Artinya, tidak akan ada lagi transaksi langsung bayar langsung melalui platform media sosial.

Sebelumnya, platform media sosial seperti TikTok telah memungkinkan pengguna untuk melakukan transaksi jual-beli melalui fitur TikTok Shop.

Namun, dengan adanya aturan baru ini, masih belum jelas bagaimana mekanisme bisnis TikTok Shop akan berjalan di Indonesia.

TikTok Shop dan Keluhan Penjual Lokal

TikTok Shop sebelumnya telah mendapatkan izin sebagai e-commerce di Indonesia. Namun, dengan adanya aturan baru yang melarang transaksi langsung di platform media sosial, banyak penjual lokal mengungkapkan kekhawatiran mereka.

Juru bicara TikTok Indonesia mengungkapkan bahwa mereka telah menerima banyak keluhan dari penjual lokal yang meminta klarifikasi mengenai peraturan baru ini.

Mereka menjelaskan bahwa social commerce seperti TikTok Shop sebenarnya diciptakan untuk membantu UMKM berkolaborasi dengan kreator lokal guna meningkatkan traffic ke toko online mereka.

Harapan dan Permintaan dari Platform

Meskipun pihak platform akan tetap mematuhi aturan yang berlaku di Indonesia, mereka juga berharap pemerintah dapat mempertimbangkan dampak kebijakan ini pada jutaan penjual lokal dan kreator affiliate yang menggunakan TikTok Shop.

Pemerintah sendiri juga akan mengatur penggunaan data dalam media sosial dan e-commerce. Tujuannya adalah untuk mencegah penguasaan algoritma dan penggunaan data pribadi dalam kepentingan bisnis.

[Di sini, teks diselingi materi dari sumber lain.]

  Fumarate <=> L-Aspartate. L-Aspartate <=> Fumarate + Ammonia (R00490, EC 4.3.1.1). Catalysed by aspartate ammonia-lyase: aspA (BTDUT50_05835).
  L-Glutamate <=> L-Glutamine. L-Glutamine + H2O <=> L-Glutamate + Ammonia (R00256, EC 3.5.1.2, 6.3.5.5). Catalysed by carbamoyl-phosphate synthase large subunit: BTDUT50_04910, BTDUT50_07030; carbamoyl-phosphate synthase small subunit: BTDUT50_07025; phosphoribosylformylglycinamidine synthase subunit PurQ / glutaminase: BTDUT50_00375.
  2-Oxoglutaramate <=> 2-Oxoglutarate. 2-Oxoglutaramate + H2O <=> 2-Oxoglutarate + Ammonia (R00269, EC 3.5.1.3). Catalysed by omega-amidase: BTDUT50_06085.
  L-Glutamate <=> D-Glutamate (R00260, EC 5.1.1.3). Catalysed by glutamate racemase: BTDUT50_12765.
  2-Oxoglutarate <=> L-Glutamate. 2 L-Glutamate + NADP+ <=> L-Glutamine + 2-Oxoglutarate + NADPH + H+ (R00114, EC 1.4.1.13). Catalysed by glutamate synthase (NADPH) large chain: BTDUT50_13990; glutamate synthase (NADPH) small chain: BTDUT50_09780.
  L-Glutamate <=> (S)-1-Pyrroline-5-carboxylate. (S)-1-Pyrroline-5-carboxylate + NAD+ + 2 H2O <=> L-Glutamate + NADH + H+ (R00707, EC 1.2.1.88). Catalysed by 1-pyrroline-5-carboxylate dehydrogenase: pruA.
  2-Oxoglutarate <=> L-Glutamate. L-Glutamate + NAD+ + H2O <=> 2-Oxoglutarate + Ammonia + NADH + H+ (R00243, EC 1.4.1.2). Catalysed by glutamate dehydrogenase: BTDUT50_10565, BTDUT50_14310.
  (4R)-4-Hydroxy-2-oxoglutarate <=> L-erythro-4-Hydroxyglutamate. L-erythro-4-Hydroxyglutamate + 2-Oxoglutarate <=> (4R)-4-Hydroxy-2-oxoglutarate + L-Glutamate (R05052, EC 2.6.1.1). Catalysed by aspartate aminotransferase: BTDUT50_10250.
  L-erythro-4-Hydroxyglutamate <=> L-1-Pyrroline-3-hydroxy-5-carboxylate. L-1-Pyrroline-3-hydroxy-5-carboxylate + NAD+ + 2 H2O <=> L-erythro-4-Hydroxyglutamate + NADH + H+ (R04444, EC 1.2.1.88). Catalysed by 1-pyrroline-5-carboxylate dehydrogenase: pruA.
  L-erythro-4-Hydroxyglutamate <=> L-1-Pyrroline-3-hydroxy-5-carboxylate. L-1-Pyrroline-3-hydroxy-5-carboxylate + NADP+ + 2 H2O <=> L-erythro-4-Hydroxyglutamate + NADPH + H+ (R04445, EC 1.2.1.88). Catalysed by 1-pyrroline-5-carboxylate dehydrogenase: pruA.
  L-erythro-4-Hydroxyglutamate <=> L-4-Hydroxyglutamate semialdehyde. L-erythro-4-Hydroxyglutamate + NADH + H+ <=> L-4-Hydroxyglutamate semialdehyde + NAD+ + H2O (R05051, EC 1.2.1.88). Catalysed by 1-pyrroline-5-carboxylate dehydrogenase: pruA.
  Glyoxylate <=> Glycolate. Glycolate + Acceptor <=> Glyoxylate + Reduced acceptor (R00476, EC 1.1.99.14). Catalysed by glycolate dehydrogenase FAD-linked subunit: glcD; glycolate dehydrogenase iron-sulfur subunit: BTDUT50_05960.
  Ammonia <=> Hydroxylamine. Ammonia + NAD+ + H2O <=> Hydroxylamine + NADH + H+ (R00143, EC 1.7.99.1). Catalysed by hydroxylamine reductase: BTDUT50_09385.
  Acetaldehyde <=> Acetate. Acetaldehyde + NADP+ + H2O <=> Acetate + NADPH + H+ (R00711, EC 1.2.1.-). Catalysed by aldehyde dehydrogenase: BTDUT50_02395.
  Acetyl phosphate <=> Acetate. Acetyl phosphate + H2O <=> Acetate + Orthophosphate (R00317, EC 3.6.1.7). Catalysed by acylphosphatase: BTDUT50_00010.
  Pyruvate <=> Acetyl-CoA. Acetyl-CoA + Formate <=> CoA + Pyruvate (R00212, EC 2.3.1.54). Catalysed by formate C-acetyltransferase: BTDUT50_02030.
  Pyruvate <=> (S)-Lactate. (S)-Lactate + NAD+ <=> Pyruvate + NADH + H+ (R00703, EC 1.1.1.27). Catalysed by L-lactate dehydrogenase: BTDUT50_11620.
  Pyruvate <=> L-Cysteine. L-Cysteine + H2O <=> Hydrogen sulfide + Pyruvate + Ammonia (R00782, EC 4.4.1.1, 4.4.1.13). Catalysed by cysteine-S-conjugate beta-lyase: BTDUT50_05280; cystathionine gamma-lyase / homocysteine desulfhydrase: BTDUT50_12135.
  L-Cystine <=> Thiocysteine. L-Cystine + H2O <=> Pyruvate + Ammonia + Thiocysteine (R02408, EC 4.4.1.1, 4.4.1.13). Catalysed by cysteine-S-conjugate beta-lyase: BTDUT50_05280; cystathionine gamma-lyase / homocysteine desulfhydrase: BTDUT50_12135.
  L-Cysteate <=> 3-Sulfopyruvate. L-Cysteate + 2-Oxoglutarate <=> 3-Sulfopyruvate + L-Glutamate (R02433, EC 2.6.1.1). Catalysed by aspartate aminotransferase: BTDUT50_10250.
  D-Alanine <=> D-Alanyl-D-alanine. ATP + 2 D-Alanine <=> ADP + Orthophosphate + D-Alanyl-D-alanine (R01150, EC 6.3.2.4). Catalysed by D-alanine-D-alanine ligase: BTDUT50_00630.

Pengaturan Produk Impor dan Positive List

Selain larangan penggabungan media sosial dan e-commerce, revisi Permendag 50 Tahun 2020 juga mengatur mengenai produk impor yang masuk dalam positive list.

Produk impor wajib mengantongi sertifikasi halal untuk makanan serta BPOM bagi produk kecantikan, dan produk elektronik juga harus memenuhi standar tertentu.

Pemerintah juga akan menetapkan pagu transaksi minimal sebesar US$ 100 untuk barang-barang impor. Ini adalah salah satu langkah dalam upaya mengendalikan aliran barang impor di negara ini.